## Line Chart: Qwen Model Performance on BBH and GSM8K
### Overview
The image presents four line charts comparing the performance of "Base Model" and "Tool SFT" versions of the Qwen language model (1.5B and 7B parameters) on two benchmarks: BBH (BigBench Hard) and GSM8K (Grade School Math 8K). The x-axis represents the "Few-Shot" setting (1, 2, or 3 examples), and the y-axis represents a generic "Metric" score. Each chart visualizes the performance of both model versions as the number of few-shot examples increases.
### Components/Axes
* **X-axis:** "Few-Shot" with markers at 1, 2, and 3.
* **Y-axis:** "Metric" with a scale ranging from approximately 0.2 to 0.7.
* **Charts:** Four separate line charts, arranged in a 2x2 grid.
* Top-Left: Qwen-1.5B - BBH
* Top-Right: Qwen-1.5B - GSM8K
* Bottom-Left: Qwen-7B - BBH
* Bottom-Right: Qwen-7B - GSM8K
* **Legend:** Each chart has a legend in the top-right corner, indicating:
* Blue Line: "Base Model"
* Orange Line: "Tool SFT"
### Detailed Analysis or Content Details
**Qwen-1.5B - BBH (Top-Left)**
* The "Base Model" (blue line) shows a slight upward trend, starting at approximately 0.32 at Few-Shot=1, rising to around 0.38 at Few-Shot=3.
* The "Tool SFT" (orange line) starts at approximately 0.35 at Few-Shot=1, increases to around 0.42 at Few-Shot=2, and then plateaus at approximately 0.42 at Few-Shot=3.
**Qwen-1.5B - GSM8K (Top-Right)**
* The "Base Model" (blue line) starts at approximately 0.42 at Few-Shot=1, increases sharply to around 0.62 at Few-Shot=2, and then plateaus at approximately 0.64 at Few-Shot=3.
* The "Tool SFT" (orange line) starts at approximately 0.32 at Few-Shot=1, increases sharply to around 0.60 at Few-Shot=2, and then increases slightly to approximately 0.63 at Few-Shot=3.
**Qwen-7B - BBH (Bottom-Left)**
* The "Base Model" (blue line) starts at approximately 0.41 at Few-Shot=1, decreases slightly to around 0.40 at Few-Shot=2, and then increases to approximately 0.51 at Few-Shot=3.
* The "Tool SFT" (orange line) starts at approximately 0.38 at Few-Shot=1, remains relatively stable at around 0.40 at Few-Shot=2, and then increases to approximately 0.50 at Few-Shot=3.
**Qwen-7B - GSM8K (Bottom-Right)**
* The "Base Model" (blue line) starts at approximately 0.54 at Few-Shot=1, decreases slightly to around 0.52 at Few-Shot=2, and then increases to approximately 0.56 at Few-Shot=3.
* The "Tool SFT" (orange line) starts at approximately 0.40 at Few-Shot=1, increases sharply to around 0.55 at Few-Shot=2, and then increases slightly to approximately 0.58 at Few-Shot=3.
### Key Observations
* The "Tool SFT" model consistently outperforms the "Base Model" on GSM8K, especially with 2 or 3 few-shot examples.
* On BBH, the performance difference between the two models is less pronounced, and the "Base Model" sometimes outperforms the "Tool SFT" at higher few-shot settings (Qwen-7B).

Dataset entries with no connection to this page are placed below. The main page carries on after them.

[Genes]
- AKT3 (10000): AKT serine/threonine kinase 3 [K04456; EC 2.7.11.1]
- FRAT1 (10023): FRAT regulator of Wnt signaling pathway 1 [K03069]
- CDK4 (1019): cyclin dependent kinase 4 [K02089; EC 2.7.11.22]
- CDK6 (1021): cyclin dependent kinase 6 [K02091; EC 2.7.11.22]
- CDKN1A (1026): cyclin dependent kinase inhibitor 1A [K06625]
- CDKN2A (1029): cyclin dependent kinase inhibitor 2A [K06621]
- APC2 (10297): APC regulator of Wnt signaling pathway 2 [K02085]
- TXNRD2 (10587): thioredoxin reductase 2 [K22182; EC 1.8.1.9]
- GADD45G (10912): growth arrest and DNA damage inducible gamma [K04402]
- P3R3URF-PIK3R3 (110117499): P3R3URF-PIK3R3 readthrough [K02649]
- FZD10 (11211): frizzled class receptor 10 [K02842]
- TXNRD3 (114112): thioredoxin reductase 3 [K22182; EC 1.8.1.9]
- GSTO2 (119391): glutathione S-transferase omega 2 [K00799; EC 2.5.1.18]
- CSNK1A1L (122011): casein kinase 1 alpha 1 like [K08957; EC 2.7.11.1]
- CSNK1A1 (1452): casein kinase 1 alpha 1 [K08957; EC 2.7.11.1]
- CTNNB1 (1499): catenin beta 1 [K02105]
- DDB2 (1643): damage specific DNA binding protein 2 [K10140]
- GADD45A (1647): growth arrest and DNA damage inducible alpha [K04402]
- NQO1 (1728): NAD(P)H quinone dehydrogenase 1 [K00355; EC 1.6.5.2]
- DVL1 (1855): dishevelled segment polarity protein 1 [K02353]
- DVL2 (1856): dishevelled segment polarity protein 2 [K02353]
- DVL3 (1857): dishevelled segment polarity protein 3 [K02353]
- E2F1 (1869): E2F transcription factor 1 [K06620, K17454]
- E2F2 (1870): E2F transcription factor 2 [K09389]
- E2F3 (1871): E2F transcription factor 3 [K06620]
- EGFR (1956): epidermal growth factor receptor [K04361; EC 2.7.10.1]
- ARID2 (196528): AT-rich interaction domain 2 [K11765]
- ELK1 (2002): ETS transcription factor ELK1 [K04375]
- AKT1 (207): AKT serine/threonine kinase 1 [K04456; EC 2.7.11.1]
- AKT2 (208): AKT serine/threonine kinase 2 [K04456; EC 2.7.11.1]
- GSTA5 (221357): glutathione S-transferase alpha 5 [K00799; EC 2.5.1.18]
- FRAT2 (23401): FRAT regulator of Wnt signaling pathway 2 [K03096]
- MTOR (2475): mechanistic target of rapamycin kinase [K07203; EC 2.7.11.1]
- FZD2 (2535): frizzled class receptor 2 [K02235]
- GAB1 (2549): GRB2 associated binding protein 1 [K09593]
- SHC2 (25759): SHC adaptor protein 2 [K06279, K17447]
- GSTT4 (25774): glutathione S-transferase theta 4 [K00799; EC 2.5.1.18]
- GRB2 (2885): growth factor receptor bound protein 2 [K04364]
- BRD7 (29117): bromodomain containing 7 [K11723]
- GSK3B (2932): glycogen synthase kinase 3 beta [K03083; EC 2.7.11.26]
- GSTA1 (2938): glutathione S-transferase alpha 1 [K00799; EC 2.5.1.18]
- GSTA2 (2939): glutathione S-transferase alpha 2 [K00799; EC 2.5.1.18]
- GSTA3 (2940): glutathione S-transferase alpha 3 [K00799; EC 2.5.1.18]
- GSTA4 (2941): glutathione S-transferase alpha 4 [K00799; EC 2.5.1.18]
- GSTM1 (2944): glutathione S-transferase mu 1 [K00799; EC 2.5.1.18]
- GSTM2 (2946): glutathione S-transferase mu 2 [K00799; EC 2.5.1.18]
- GSTM3 (2947): glutathione S-transferase mu 3 [K00799; EC 2.5.1.18]
- GSTM4 (2948): glutathione S-transferase mu 4 [K00799; EC 2.5.1.18]
- GSTM5 (2949): glutathione S-transferase mu 5 [K00799; EC 2.5.1.18]
- GSTP1 (2950): glutathione S-transferase pi 1 [K00799, K23790; EC 2.5.1.18, 2.5.1.18]
- GSTT1 (2952): glutathione S-transferase theta 1 [K00799; EC 2.5.1.18]
- GSTT2 (2953): glutathione S-transferase theta 2 (gene/pseudogene) [K00799; EC 2.5.1.18]
- HGF (3082): hepatocyte growth factor [K05460]
- HMOX1 (3162): heme oxygenase 1 [K00510; EC 1.14.14.18]
- APC (324): APC regulator of Wnt signaling pathway [K02085]
- HRAS (3265): HRas proto-oncogene, GTPase [K02833]
- IGF1R (3480): insulin like growth factor 1 receptor [K05087; EC 2.7.10.1]
- IGF2 (3481): insulin like growth factor 2 [K13769]
- ARAF (369): A-Raf proto-oncogene, serine/threonine kinase [K08845; EC 2.7.11.1]
- KRAS (3845): KRAS proto-oncogene, GTPase [K07827]
- SHC4 (399694): SHC adaptor protein 4 [K06279, K17449]
- LRP6 (4040): LDL receptor related protein 6 [K03068]
- LRP5 (4041): LDL receptor related protein 5 [K03068]
- SMAD2 (4087): SMAD family member 2 [K04500]
- SMAD3 (4088): SMAD family member 3 [K04500, K23605]
- SMAD4 (4089): SMAD family member 4 [K04501]
- MET (4233): MET proto-oncogene, receptor tyrosine kinase [K05099; EC 2.7.10.1]
- MGST1 (4257): microsomal glutathione S-transferase 1 [K00799; EC 2.5.1.18]
- MGST2 (4258): microsomal glutathione S-transferase 2 [K00799; EC 2.5.1.18]
- MGST3 (4259): microsomal glutathione S-transferase 3 [K00799; EC 2.5.1.18]
- MYC (4609): MYC proto-oncogene, bHLH transcription factor [K04377]
- GADD45B (4616): growth arrest and DNA damage inducible beta [K04402]
- NFE2L2 (4780): NFE2 like bZIP transcription factor 2 [K05638]
- NRAS (4893): NRAS proto-oncogene, GTPase [K07828]
- LEF1 (51176): lymphoid enhancer binding factor 1 [K04492]
- WNT16 (51384): Wnt family member 16 [K01558]
- ACTL6B (51412): actin like 6B [K11652]
- POLK (51426): DNA polymerase kappa [K03511; EC 2.7.7.7]
- PIK3CA (5290): phosphatidylinositol-4,5-bisphosphate 3-kinase catalytic subunit alpha [K00922; EC 2.7.1.153]
- PIK3CB (5291): phosphatidylinositol-4,5-bisphosphate 3-kinase catalytic subunit beta [K00922; EC 2.7.1.153]
- PIK3CD (5293): phosphatidylinositol-4,5-bisphosphate 3-kinase catalytic subunit delta [K00922; EC 2.7.1.153]
- PIK3R1 (5295): phosphoinositide-3-kinase regulatory subunit 1 [K02649]
- PIK3R2 (5296): phosphoinositide-3-kinase regulatory subunit 2 [K02649]
- PLCG1 (5335): phospholipase C gamma 1 [K01116; EC 3.1.4.11]
- SHC3 (53358): SHC adaptor protein 3 [K06279, K17448]
- PLCG2 (5336): phospholipase C gamma 2 [K05859; EC 3.1.4.11]
- WNT4 (54361): Wnt family member 4 [K00408]
- PBRM1 (55193): polybromo 1 [K11757]
- PHF10 (55274): PHD finger protein 10 [K22197]
- PRKCA (5578): protein kinase C alpha [K02677; EC 2.7.11.13]
- PRKCB (5579): protein kinase C beta [K02677, K19662; EC 2.7.11.13, 2.7.11.13]
- PRKCG (5582): protein kinase C gamma [K02677, K19663; EC 2.7.11.13, 2.7.11.13]
- MAPK1 (5594): mitogen-activated protein kinase 1 [K04371; EC 2.7.11.24]
- MAPK3 (5595): mitogen-activated protein kinase 3 [K04371; EC 2.7.11.24]
- MAP2K1 (5604): mitogen-activated protein kinase kinase 1 [K04368; EC 2.7.12.2]
- MAP2K2 (5605): mitogen-activated protein kinase kinase 2 [K04369; EC 2.7.12.2]
- BAD (572): BCL2 associated agonist of cell death [K02158]
- PTEN (5728): phosphatase and tensin homolog [K01110; EC 3.1.3.16, 3.1.3.48, 3.1.3.67]
- ARID1B (57492): AT-rich interaction domain 1B [K11653]
- BAK1 (578): BCL2 antagonist/killer 1 [K14021]
- BAX (581): BCL2 associated X, apoptosis regulator [K02159]
- RAF1 (5894): Raf-1 proto-oncogene, serine/threonine kinase [K04366; EC 2.7.11.1]
- RB1 (5925): RB transcriptional corepressor 1 [K06618]
- CCND1 (595): cyclin D1 [K04503]
- BCL2L1 (598): BCL2 like 1 [K04570]
- ACTB (60): actin beta [K05692]
- RPS6KB1 (6198): ribosomal protein S6 kinase B1 [K04688; EC 2.7.11.1]
- RPS6KB2 (6199): ribosomal protein S6 kinase B2 [K04688; EC 2.7.11.1]
- SHC1 (6464): SHC adaptor protein 1 [K06279]
- GSTT2B (653689): glutathione S-transferase theta 2B [K00799; EC 2.5.1.18]
- SMARCA2 (6595): SWI/SNF related BAF chromatin remodeling complex subunit ATPase 2 [K11647; EC 5.6.2.-]
- SMARCA4 (6597): SWI/SNF related BAF chromatin remodeling complex subunit ATPase 4 [K11647; EC 5.6.2.-]
- SMARCB1 (6598): SWI/SNF related BAF chromatin remodeling complex subunit B1 [K11648]
- SMARCC1 (6599): SWI/SNF related BAF chromatin remodeling complex subunit C1 [K11649]
- SMARCC2 (6601): SWI/SNF related BAF chromatin remodeling complex subunit C2 [K11649]
- SMARCD1 (6602): SWI/SNF related BAF chromatin remodeling complex subunit D1 [K11650]
- SMARCD2 (6603): SWI/SNF related BAF chromatin remodeling complex subunit D2 [K11650]
- SMARCD3 (6604): SWI/SNF related BAF chromatin remodeling complex subunit D3 [K11650]
- SMARCE1 (6605): SWI/SNF related BAF chromatin remodeling complex subunit E1 [K11651]
- SOS1 (6654): SOS Ras/Rac guanine nucleotide exchange factor 1 [K03099]
- SOS2 (6655): SOS Ras/Rho guanine nucleotide exchange factor 2 [K03099]
- BRAF (673): B-Raf proto-oncogene, serine/threonine kinase [K04365; EC 2.7.11.1]
- TCF7 (6932): transcription factor 7 [K02620]
- TCF7L2 (6934): transcription factor 7 like 2 [K04491]
- TERC (7012): telomerase RNA component [K22183]
- TERT (7015): telomerase reverse transcriptase [K11126; EC 2.7.7.49]
- TGFA (7039): transforming growth factor alpha [K08774]
- TGFB1 (7040): transforming growth factor beta 1 [K13375]
- TGFB2 (7042): transforming growth factor beta 2 [K13376]
- TGFB3 (7043): transforming growth factor beta 3 [K13377]
- TGFBR1 (7046): transforming growth factor beta receptor 1 [K04674; EC 2.7.11.30]
- TGFBR2 (7048): transforming growth factor beta receptor 2 [K04388; EC 2.7.11.30]
- ACTG1 (71): actin gamma 1 [K05692]
- TP53 (7157): tumor protein p53 [K04451]
- TXNRD1 (7296): thioredoxin reductase 1 [K22182; EC 1.8.1.9]
- WNT1 (7471): Wnt family member 1 [K03209]
- WNT2 (7472): Wnt family member 2 [K00182]
- WNT3 (7473): Wnt family member 3 [K00312]
- WNT5A (7474): Wnt family member 5A [K00444]
- WNT6 (7475): Wnt family member 6 [K00445]
- WNT7A (7476): Wnt family member 7A [K00572]
- WNT7B (7477): Wnt family member 7B [K00572]
- WNT8A (7478): Wnt family member 8A [K00714]
- WNT8B (7479): Wnt family member 8B [K00714]
- WNT10B (7480): Wnt family member 10B [K01357]
- WNT11 (7481): Wnt family member 11 [K01384]
- WNT2B (7482): Wnt family member 2B [K00182]
- WNT9A (7483): Wnt family member 9A [K01064]
- WNT9B (7484): Wnt family member 9B [K01064]
- FZD5 (7855): frizzled class receptor 5 [K02375]
- FZD3 (7976): frizzled class receptor 3 [K02329]
- WNT10A (80326): Wnt family member 10A [K01357]
- WNT5B (81029): Wnt family member 5B [K00444]
- DPF3 (8110): double PHD fingers 3 [K22198]
- DPF1 (8193): double PHD fingers 1 [K22198]
- ARID1A (8289): AT-rich interaction domain 1A [K11653]
- AXIN1 (8312): axin 1 [K02157]
- AXIN2 (8313): axin 2 [K04385]
- FZD1 (8321): frizzled class receptor 1 [K02432]
- FZD4 (8322): frizzled class receptor 4 [K02354]
- FZD6 (8323): frizzled class receptor 6 [K02376]
- FZD7 (8324): frizzled class receptor 7 [K02432]
- FZD8 (8325): frizzled class receptor 8 [K02375]
- FZD9 (8326): frizzled class receptor 9 [K02842]
- TCF7L1 (83439): transcription factor 7 like 1 [K04490]
- PIK3R3 (8503): phosphoinositide-3-kinase regulatory subunit 3 [K02649]
- ACTL6A (86): actin like 6A [K11340]
- WNT3A (89780): Wnt family member 3A [K00312]
- GSTO1 (9446): glutathione S-transferase omega 1 [K00799; EC 2.5.1.18]
- KEAP1 (9817): kelch like ECH associated protein 1 [K10456]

* The GSM8K benchmark shows a more significant improvement with increasing few-shot examples for both models.
* The BBH benchmark shows less consistent improvement with increasing few-shot examples.
### Interpretation
The data suggests that the "Tool SFT" fine-tuning strategy is particularly effective for improving performance on the GSM8K benchmark, which requires mathematical reasoning. The larger performance gains on GSM8K with more few-shot examples indicate that the model benefits from seeing more examples of how to solve math problems. The relatively smaller gains on BBH suggest that the "Tool SFT" strategy may be less effective for tasks requiring broader reasoning abilities. The slight performance fluctuations in the "Base Model" on BBH (Qwen-7B) could be due to the inherent difficulty of the benchmark and the limited number of few-shot examples. The consistent outperformance of "Tool SFT" on GSM8K suggests that the tool-augmented training process is successfully equipping the model with the ability to leverage external tools for mathematical problem-solving.